__TASK__.
Once you have read the records, write them out again exactly.

(Items listed in a dataset)
One subsystem of AGORA2 Helicobacter pylori HP260ASii, a genome-scale metabolic model of Helicobacter pylori HP260ASii, version 2.01: 3 reactions and 4 genes.
Reactions are grouped by the subsystem they have in other AGORA2 strains.

1. Imidazole Acetaldeyde Dehydrogenase, EC 1.2.1.3
   Water + imidazole-4-acetaldehyde + Nicotinamide adenine dinucleotide -> 2 proton + imidazol-4-ylacetate + Nicotinamide adenine dinucleotide - reduced  (cytoplasm)
   Genes: WP_001952700.1

2. iad[c] amidohydrolase, EC 3.5.1.4
   Water + Indole-3-acetamide -> indole-3-acetate + Ammonium  (cytoplasm)
   Genes: HMPREF1450_RS08780

3. Imidazolonepropionase, EC 3.5.2.7
   4-Imidazolone-5-propanoate + Water -> N-Formimidoyl-L-glutamate + proton  (cytoplasm)
   Genes: WP_001952478.1 or HMPREF1450_RS10025

Genes: WP_001952700.1, HMPREF1450_RS08780, WP_001952478.1, HMPREF1450_RS10025

Subsystem: Histidine metabolism
One subsystem of Path2Models BMID000000142781, a genome-scale metabolic model of Pseudanabaena sp. PCC 7367: 1 reaction and 1 gene.
The model assigns no subsystems; reactions are grouped by the KEGG pathway of their KEGG reaction. Arrows are two-way because the pipeline did not curate directions.

- H(+) + beta-D-glucose 6-phosphate(2-) + ADP ⇌ ATP + D-glucopyranose in the intracellular. ATP:D-glucose 6-phosphotransferase (EC 2.7.1.1, 2.7.1.2), encoded by Pse7367_2883.

Subsystem: Butirosin and neomycin biosynthesis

__ANSWER SECTION__.
One subsystem of AGORA2 Helicobacter pylori HP260ASii, a genome-scale metabolic model of Helicobacter pylori HP260ASii, version 2.01: 3 reactions and 4 genes.
Reactions are grouped by the subsystem they have in other AGORA2 strains.

1. Imidazole Acetaldeyde Dehydrogenase, EC 1.2.1.3
   Water + imidazole-4-acetaldehyde + Nicotinamide adenine dinucleotide -> 2 proton + imidazol-4-ylacetate + Nicotinamide adenine dinucleotide - reduced  (cytoplasm)
   Genes: WP_001952700.1

2. iad[c] amidohydrolase, EC 3.5.1.4
   Water + Indole-3-acetamide -> indole-3-acetate + Ammonium  (cytoplasm)
   Genes: HMPREF1450_RS08780

3. Imidazolonepropionase, EC 3.5.2.7
   4-Imidazolone-5-propanoate + Water -> N-Formimidoyl-L-glutamate + proton  (cytoplasm)
   Genes: WP_001952478.1 or HMPREF1450_RS10025

Genes: WP_001952700.1, HMPREF1450_RS08780, WP_001952478.1, HMPREF1450_RS10025

Subsystem: Histidine metabolism
One subsystem of Path2Models BMID000000142781, a genome-scale metabolic model of Pseudanabaena sp. PCC 7367: 1 reaction and 1 gene.
The model assigns no subsystems; reactions are grouped by the KEGG pathway of their KEGG reaction. Arrows are two-way because the pipeline did not curate directions.

- H(+) + beta-D-glucose 6-phosphate(2-) + ADP ⇌ ATP + D-glucopyranose in the intracellular. ATP:D-glucose 6-phosphotransferase (EC 2.7.1.1, 2.7.1.2), encoded by Pse7367_2883.

Subsystem: Butirosin and neomycin biosynthesis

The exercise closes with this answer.